Something Else Entirely
This week started as one of the worst few days I have had since I started this process, but it’s shaping up to be something else entirely. I had some pretty bad moments, and some so so moments, but now as I sit at the end of this week, I feel differently about things.
The lowest point was Monday night after a difficult time helping my daughter with her homework. I had been so frustrated with her because she wouldn’t concentrate and she kept getting up and leaving the table. I had lost my temper with her several times, and afterward without a word she left the room returning shortly with a picture she had drawn of me. It was a rather well executed depiction of me with sharp teeth and mean eyes.
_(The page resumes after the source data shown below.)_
Pathway: Valine, leucine and isoleucine biosynthesis - Marinomonas primoryensis
KEGG pathway mpri00290
Organism: Marinomonas primoryensis (Prokaryotes > Bacteria > other Gammaproteobacteria > Marinomonas)
Class: Metabolism > Amino acid metabolism

Valine/isoleucine biosynthesis, pyruvate => valine / 2-oxobutanoate => isoleucine (module M00019, complete in this genome):
(1) Pyruvate => (S)-2-Acetolactate. (S)-2-Acetolactate + CO2 <=> 2 Pyruvate (R00226, EC 2.2.1.6). Catalysed by acetolactate synthase I/II/III large subunit: MP3633_2725; acetolactate synthase I/III small subunit: MP3633_2724.
(2) (S)-2-Acetolactate <=> 3-Hydroxy-3-methyl-2-oxobutanoic acid (R05071, EC 1.1.1.86). Catalysed by ketol-acid reductoisomerase: MP3633_0526.
(3) 3-Hydroxy-3-methyl-2-oxobutanoic acid <=> (R)-2,3-Dihydroxy-3-methylbutanoate. (R)-2,3-Dihydroxy-3-methylbutanoate + NADP+ <=> 3-Hydroxy-3-methyl-2-oxobutanoic acid + NADPH + H+ (R04440, EC 1.1.1.86). Catalysed by ketol-acid reductoisomerase: MP3633_0526.
Alternative to steps 2-3: (S)-2-Acetolactate => (R)-2,3-Dihydroxy-3-methylbutanoate. (R)-2,3-Dihydroxy-3-methylbutanoate + NADP+ <=> (S)-2-Acetolactate + NADPH + H+ (R04439, EC 1.1.1.86). Catalysed by ketol-acid reductoisomerase: MP3633_0526.
(4) (R)-2,3-Dihydroxy-3-methylbutanoate => 3-Methyl-2-oxobutanoic acid. (R)-2,3-Dihydroxy-3-methylbutanoate <=> 3-Methyl-2-oxobutanoic acid + H2O (R04441, EC 4.2.1.9). Catalysed by dihydroxy-acid dehydratase: MP3633_3007.
(5) 3-Methyl-2-oxobutanoic acid => L-Valine. L-Valine + 2-Oxoglutarate <=> 3-Methyl-2-oxobutanoic acid + L-Glutamate (R01214, EC 2.6.1.42). Catalysed by branched-chain amino acid aminotransferase: MP3633_2488.
(6) New starting compound: 2-Oxobutanoate => (S)-2-Aceto-2-hydroxybutanoate. Pyruvate + 2-Oxobutanoate <=> (S)-2-Aceto-2-hydroxybutanoate + CO2 (R08648, EC 2.2.1.6). Catalysed by acetolactate synthase I/II/III large subunit: MP3633_2725; acetolactate synthase I/III small subunit: MP3633_2724.
(7) (S)-2-Aceto-2-hydroxybutanoate <=> (R)-3-Hydroxy-3-methyl-2-oxopentanoate (R05069, EC 1.1.1.86). Catalysed by ketol-acid reductoisomerase: MP3633_0526.
(8) (R)-3-Hydroxy-3-methyl-2-oxopentanoate <=> (R)-2,3-Dihydroxy-3-methylpentanoate. (R)-2,3-Dihydroxy-3-methylpentanoate + NADP+ <=> (R)-3-Hydroxy-3-methyl-2-oxopentanoate + NADPH + H+ (R05068, EC 1.1.1.86). Catalysed by ketol-acid reductoisomerase: MP3633_0526.
(9) (R)-2,3-Dihydroxy-3-methylpentanoate => (S)-3-Methyl-2-oxopentanoic acid. (R)-2,3-Dihydroxy-3-methylpentanoate <=> (S)-3-Methyl-2-oxopentanoic acid + H2O (R05070, EC 4.2.1.9). Catalysed by dihydroxy-acid dehydratase: MP3633_3007.
(10) (S)-3-Methyl-2-oxopentanoic acid => L-Isoleucine. L-Isoleucine + 2-Oxoglutarate <=> (S)-3-Methyl-2-oxopentanoic acid + L-Glutamate (R02199, EC 2.6.1.42). Catalysed by branched-chain amino acid aminotransferase: MP3633_2488.

Leucine biosynthesis, 2-oxoisovalerate => 2-oxoisocaproate (module M00432, complete in this genome):
(1) 3-Methyl-2-oxobutanoic acid + Acetyl-CoA => alpha-Isopropylmalate. alpha-Isopropylmalate + CoA <=> Acetyl-CoA + 3-Methyl-2-oxobutanoic acid + H2O (R01213, EC 2.3.3.13). Catalysed by 2-isopropylmalate synthase: leuA (MP3633_2169).
(2) alpha-Isopropylmalate <=> (2R,3S)-3-Isopropylmalate. alpha-Isopropylmalate <=> 2-Isopropylmaleate + H2O (R03968, EC 4.2.1.33). Catalysed by 3-isopropylmalate/(R)-2-methylmalate dehydratase large subunit: leuC (MP3633_1868); 3-isopropylmalate/(R)-2-methylmalate dehydratase small subunit: leuD (MP3633_1869). Then: (2R,3S)-3-Isopropylmalate <=> 2-Isopropylmaleate + H2O (R04001, EC 4.2.1.33). Catalysed by 3-isopropylmalate/(R)-2-methylmalate dehydratase large subunit: leuC; 3-isopropylmalate/(R)-2-methylmalate dehydratase small subunit: leuD.
(3) (2R,3S)-3-Isopropylmalate => 4-Methyl-2-oxopentanoate. (2R,3S)-3-Isopropylmalate + NAD+ <=> (2S)-2-Isopropyl-3-oxosuccinate + NADH + H+ (R04426, EC 1.1.1.85). Catalysed by 3-isopropylmalate dehydrogenase: leuB (MP3633_1870). Then: 4-Methyl-2-oxopentanoate + CO2 <=> (2S)-2-Isopropyl-3-oxosuccinate (R01652). Non-enzymatic.

Isoleucine biosynthesis, pyruvate => 2-oxobutanoate (module M00535, partly present):
(1) Pyruvate => (R)-2-Methylmalate. Reaction R07399. No gene of this genome is placed on this step.
(2) (R)-2-Methylmalate => 2-Methylmaleate. (R)-2-Methylmalate <=> 2-Methylmaleate + H2O (R03896, EC 4.2.1.35). Catalysed by 3-isopropylmalate/(R)-2-methylmalate dehydratase large subunit: leuC; 3-isopropylmalate/(R)-2-methylmalate dehydratase small subunit: leuD.
(3) 2-Methylmaleate => D-erythro-3-Methylmalate. 2-Methylmaleate + H2O <=> D-erythro-3-Methylmalate (R03898, EC 4.2.1.35). Catalysed by 3-isopropylmalate/(R)-2-methylmalate dehydratase large subunit: leuC; 3-isopropylmalate/(R)-2-methylmalate dehydratase small subunit: leuD.
(4) D-erythro-3-Methylmalate => 2-Oxobutanoate. 2-Oxobutanoate + CO2 + NADH + H+ <=> D-erythro-3-Methylmalate + NAD+ (R00994, EC 1.1.1.85). Catalysed by 3-isopropylmalate dehydrogenase: leuB.

Further reactions:
L-Threonine => 2-Oxobutanoate. L-Threonine <=> 2-Oxobutanoate + Ammonia (R00996, EC 4.3.1.19). Catalysed by threonine dehydratase: MP3633_3535.
3-Methyl-2-oxobutanoic acid <=> L-Valine. L-Valine + Pyruvate <=> 3-Methyl-2-oxobutanoic acid + L-Alanine (R01215, EC 2.6.1.66). Catalysed by alanine-synthesizing transaminase: MP3633_2046.
L-Leucine <=> 4-Methyl-2-oxopentanoate. L-Leucine + 2-Oxoglutarate <=> 4-Methyl-2-oxopentanoate + L-Glutamate (R01090, EC 2.6.1.42). Catalysed by branched-chain amino acid aminotransferase: MP3633_2488.

Compounds on the map:
Pyruvate; Acetyl-CoA; 2-Oxobutanoate; L-Leucine; 3-Methyl-2-oxobutanoic acid; L-Valine; L-Threonine; 4-Methyl-2-oxopentanoate; L-Isoleucine; (S)-3-Methyl-2-oxopentanoic acid; 2-Methylmaleate; alpha-Isopropylmalate; (R)-2-Methylmalate; 2-Isopropylmaleate; 3-Hydroxy-3-methyl-2-oxobutanoic acid; (2S)-2-Isopropyl-3-oxosuccinate; (R)-2,3-Dihydroxy-3-methylbutanoate; (2R,3S)-3-Isopropylmalate; (S)-2-Aceto-2-hydroxybutanoate; (R)-2,3-Dihydroxy-3-methylpentanoate; (S)-2-Acetolactate; D-erythro-3-Methylmalate; (R)-3-Hydroxy-3-methyl-2-oxopentanoate

Modules complete in this genome:
Valine/isoleucine biosynthesis, pyruvate => valine / 2-oxobutanoate => isoleucine (M00019)
Isoleucine biosynthesis, threonine => 2-oxobutanoate => isoleucine (M00570)
Leucine biosynthesis, 2-oxoisovalerate => 2-oxoisocaproate (M00432)

Related pathways:
Glycine, serine and threonine metabolism; Valine, leucine and isoleucine degradation; Pyruvate metabolism
Further reactions:
  Hexadecanoic acid => Palmitoyl-CoA. ATP + Hexadecanoic acid + CoA <=> AMP + Palmitoyl-CoA + Diphosphate (R01280, EC 6.2.1.3). Catalysed by long-chain-fatty-acid---CoA ligase: ACSL6 (104327486), ACSL1 (104328905), ACSL5 (104336376), ACSL3 (104337990), ACSL4 (104339084); long-chain-fatty-acid---CoA ligase: ACSBG2 (104327322), ACSBG1 (104337420).
  Acyl-[acyl-carrier protein] + Malonyl-[acyl-carrier protein] => 3-Oxoacyl-[acyl-carrier protein]. Acyl-[acyl-carrier protein] + Malonyl-[acyl-carrier protein] <=> 3-Oxoacyl-[acyl-carrier protein] + CO2 + Acyl-carrier protein (R02768, EC 2.3.1.179). Catalysed by 3-oxoacyl-[acyl-carrier-protein] synthase II: OXSM.
  3-Oxoacyl-[acyl-carrier protein] <=> (3R)-3-Hydroxyacyl-[acyl-carrier protein]. (3R)-3-Hydroxyacyl-[acyl-carrier protein] + NADP+ <=> 3-Oxoacyl-[acyl-carrier protein] + NADPH + H+ (R02767, EC 1.1.1.-). Catalysed by carbonyl reductase 4 / 3-oxoacyl-[acyl-carrier protein] reductase beta subunit: CBR4.
  trans-2,3-Dehydroacyl-[acyl-carrier protein] <=> Acyl-[acyl-carrier protein]. Acyl-[acyl-carrier protein] + NADP+ <=> trans-2,3-Dehydroacyl-[acyl-carrier protein] + NADPH + H+ (R01404, EC 1.3.1.-). Catalysed by fatty acid synthase, animal type: FASN; mitochondrial enoyl-[acyl-carrier protein] reductase / trans-2-enoyl-CoA reductase: MECR.
  Hexadecanoyl-[acp] + Malonyl-[acyl-carrier protein] => 3-Oxostearoyl-[acp]. Hexadecanoyl-[acp] + Malonyl-[acyl-carrier protein] <=> 3-Oxostearoyl-[acp] + Acyl-carrier protein + CO2 (R07762, EC 2.3.1.179). Catalysed by 3-oxoacyl-[acyl-carrier-protein] synthase II: OXSM.
  Octanoyl-[acp] => Octanoic acid. Octanoyl-[acp] + H2O <=> Acyl-carrier protein + Octanoic acid (R08157, EC 3.1.2.21). Catalysed by medium-chain acyl-[acyl-carrier-protein] hydrolase: OLAH (104332535).
  Decanoyl-[acp] => Decanoic acid. Decanoyl-[acp] + H2O <=> Acyl-carrier protein + Decanoic acid (R08158, EC 3.1.2.21). Catalysed by medium-chain acyl-[acyl-carrier-protein] hydrolase: OLAH.
  Dodecanoyl-[acyl-carrier protein] => Dodecanoic acid. Dodecanoyl-[acyl-carrier protein] + H2O <=> Acyl-carrier protein + Dodecanoic acid (R04014, EC 3.1.2.21). Catalysed by medium-chain acyl-[acyl-carrier-protein] hydrolase: OLAH.
  Tetradecanoyl-[acp] => Tetradecanoic acid. Tetradecanoyl-[acp] + H2O <=> Acyl-carrier protein + Tetradecanoic acid (R08159, EC 3.1.2.14). Catalysed by fatty acid synthase, animal type: FASN.
  Hexadecanoyl-[acp] => Hexadecanoic acid. Hexadecanoyl-[acp] + H2O <=> Acyl-carrier protein + Hexadecanoic acid (R01706, EC 2.3.1.85). Catalysed by fatty acid synthase, animal type: FASN.
  Malonyl-CoA + Acetyl-CoA => Long-chain fatty acid. Acetyl-CoA + n Malonyl-CoA + 2n NADPH + 2n H+ <=> Long-chain fatty acid + n CO2 + 2n NADP+ + (n+1) CoA + n H2O (R05188, EC 2.3.1.85). Catalysed by fatty acid synthase, animal type: FASN.
  Long-chain fatty acid => Long-chain acyl-CoA. ATP + Long-chain fatty acid + CoA <=> AMP + Diphosphate + Long-chain acyl-CoA (R00390, EC 6.2.1.3). Catalysed by long-chain-fatty-acid---CoA ligase: ACSL6, ACSL1, ACSL5, ACSL3, ACSL4; long-chain-fatty-acid---CoA ligase: ACSBG2, ACSBG1.
  Malonate => Malonyl-CoA. ATP + Malonate + CoA <=> AMP + Diphosphate + Malonyl-CoA (R12300, EC 6.2.1.76, 6.2.1.-). Catalysed by malonyl-CoA/methylmalonyl-CoA synthetase: ACSF3 (104337077).
  Long-chain acyl-[acyl-carrier protein] => Long-chain fatty acid. Long-chain acyl-[acyl-carrier protein] + H2O <=> Acyl-carrier protein + Long-chain fatty acid (R12329, EC 3.1.2.21). Catalysed by medium-chain acyl-[acyl-carrier-protein] hydrolase: OLAH.
Organism: Mus musculus (translated from human by orthology)

Regulation collected from pathway and interaction resources:
- Binding partners, no direction known: [this gene product] [DIP, HINT, HPRD; PMID 20637416, 15522782, 16115876, 2197275, 30126533, 30129683, 31056398, 35905743, 36376309, 36586405, 37352796, 37923710]; Clpx [BioGRID, HINT, HPRD; PMID 11923310, 16115876, 27389535]

Target: Clpp
Identifier: O88696
Protein name: ATP-dependent Clp protease proteolytic subunit, mitochondrial
# Protein biosynthesis > ribosome biogenesis > large ribosomal subunit (LSU) > LSU proteome > component RPL36a

Organism: Lolium perenne
Source: MapMan bin assignment (PLAZA 5.0)

Genes assigned to this bin (3):
- V3.Lp_chr2_0G7726
- V3.Lp_chr2_0G9186
- V3.Lp_chr3_0G15506

Identifier: 17.1.2.1.38
Parent terms: is a Protein biosynthesis > ribosome biogenesis > large ribosomal subunit (LSU) > LSU proteome
Organism: cyanobacterium endosymbiont of Rhopalodia gibberula, genome GCF_003574135.1 (Cyanobacteriota); 9 of 11 orthologous groups of one pathway present.

- IlvB, Acetolactate synthase large subunit (COG0028; EC 2.2.1.6): RGRSB_RS01085 (WP_119259462.1, 556 aa), RGRSB_RS03615 (WP_119259875.1, 619 aa)
  2 pyruvate + H(+) = (2S)-2-acetolactate + CO2
- IlvH, Acetolactate synthase small subunit (COG0440; EC 2.2.1.6): RGRSB_RS02710 (WP_119259734.1, 176 aa)
  2 pyruvate + H(+) = (2S)-2-acetolactate + CO2
- IlvC, Ketol-acid reductoisomerase (COG0059; EC 1.1.1.86): RGRSB_RS03425 (WP_119259845.1, 331 aa)
  (1) (2R)-2,3-dihydroxy-3-methylbutanoate + NADP(+) = (2S)-2-acetolactate + NADPH + H(+). (2) (2R,3R)-2,3-dihydroxy-3-methylpentanoate + NADP(+) = (S)-2-ethyl-2-hydroxy-3-oxobutanoate + NADPH + H(+)
- IlvD, Dihydroxyacid dehydratase (COG0129; EC 4.2.1.9): RGRSB_RS07020 (WP_119260429.1, 561 aa)
  (2R)-2,3-dihydroxy-3-methylbutanoate = 3-methyl-2-oxobutanoate + H2O
- LeuA, Isopropylmalate synthase (COG0119; EC 2.3.3.13): RGRSB_RS06625 (WP_119260369.1, 542 aa), RGRSB_RS07705 (WP_119260538.1, 377 aa), RGRSB_RS09310 (WP_119260810.1, 532 aa)
  3-methyl-2-oxobutanoate + acetyl-CoA + H2O = (2S)-2-isopropylmalate + CoA + H(+)
- LeuC, 3-isopropylmalate dehydratase large subunit (COG0065; EC 4.2.1.33): RGRSB_RS08785 (WP_119260720.1, 468 aa)
  (2R,3S)-3-isopropylmalate = (2S)-2-isopropylmalate
- LeuD, 3-isopropylmalate dehydratase small subunit (COG0066; EC 4.2.1.33): RGRSB_RS03685 (WP_119259888.1, 197 aa)
  (2R,3S)-3-isopropylmalate = (2S)-2-isopropylmalate
- IlvE, Branched-chain amino acid aminotransferase (COG0115; EC 2.6.1.42): RGRSB_RS01555 (WP_119259539.1, 303 aa)
  L-leucine + 2-oxoglutarate = 4-methyl-2-oxopentanoate + L-glutamate
- AspB, Alanine aminotransferase (COG0436; EC 2.6.1.2): RGRSB_RS02835 (WP_119259755.1, 395 aa), RGRSB_RS03635 (WP_119259879.1, 388 aa), RGRSB_RS05090 (WP_119260118.1, 411 aa)
  L-alanine + 2-oxoglutarate = pyruvate + L-glutamate
Not found in this genome: IlvA (COG1171), TyrB (COG1448)

Pathway or system: Isoleucine, leucine, valine biosynthesis.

Looking straight at me with condemnation in her eyes, she said, “This is you. You’re a monster.” It cut me to the quick, and I had no argument. I could only apologize and promise to be better.
My highest point was today when I met my friend to run errands at the city office. We both had baby business to take care of, and because she is fluent in Japanese she offered to help me communicate with the bureaucrats. We met for lunch, and I found myself telling her about my problems. She listened with a sympathetic ear and had sound advice for me. It felt so good to share my story with her, and afterwards she shared her story with me. It reminded me again that I am not alone, that there are people who love and care about me, and things are never as bad as I think they are.
So my lowest point taught me that I need to find a better way to express my frustrations with my daughter, and my highest point taught me that asking for help and being vulnerable can be a good thing if you do so with a friend. They were two great lessons that taught me something else as well.
I went from having one of the worst weeks to a pretty good week in the space of two days. It made me aware of the fact that nothing is really lasting, and it prompted me to think about the whole concept of the Self and my nature. I realized that I am not my emotions or behaviors, nor am I my beliefs and my thoughts. I’d like to think that I am an emergent phenomenon that is constantly changing depending on the environment in which I find myself or the people with whom I interact. I am learning to let go of the idea of a Self. I do not think there is any permanence in my nature. This is both liberating and unsettling at the same time.
Since I began this process, I have been spending quite a bit of time examining my motivations, my needs, and my desires. I’ve spent a lot of time contemplating my Self. I have only scratched the surface, but I feel that the idea of the Self, a permanent unchanging entity that occupies my mind like some sort of homunculus might be an illusion. I have no idea who I am, but it isn’t who I thought I was, and for the time being that is an interesting concept to explore.
It has allowed me to let go of the heartbreaking words my daughter uttered three nights ago, and it has assured me that though at the time I behaved in such a way that warranted my daughter’s drawing and assertion, but that the picture that resulted in that behavior was not a reflection of who I am. It has also brought me to the conclusion that person I was with my friend and the pleasant feelings I experience as a result of our encounter are also not a reflection of who I am. Therefore, when I have thoughts of disapproval or even approval they do not really apply to my nature; for my nature or Self is fluid and constantly changing. So then it becomes less feasible to love or hate my Self. It also leads me to the question of who is doing the loving or hating.
This is a very interesting turn of events. This is a new way of looking at my Self and I am not quite sure where to go from here. I am curious to know where this realization will take me. I feel like I am undergoing a radical change in my perspective, and I am in the transition of that change; yet I have no idea what is changing. I am in between. I am in the midst of letting go of illusions I have held for most of my life, and it feels unfamiliar. I like it. I haven’t felt out of my element in quite this way in long time, and I may never have felt this way before.
This is the tearing away of the beliefs and conventions I have acquired from a lifetime of socialization by my parents, my family, the church in which I was raised, my teachers, my education, my peers, and my mentors. I feel like I am close to something significant, yet I sense that this thing will only reveal its insignificance, and the impermanence of everything. It is a sense of wonder and at the same time it is a sense of clarity and settling in. I really don’t have the words to describe it, so I will leave it at that.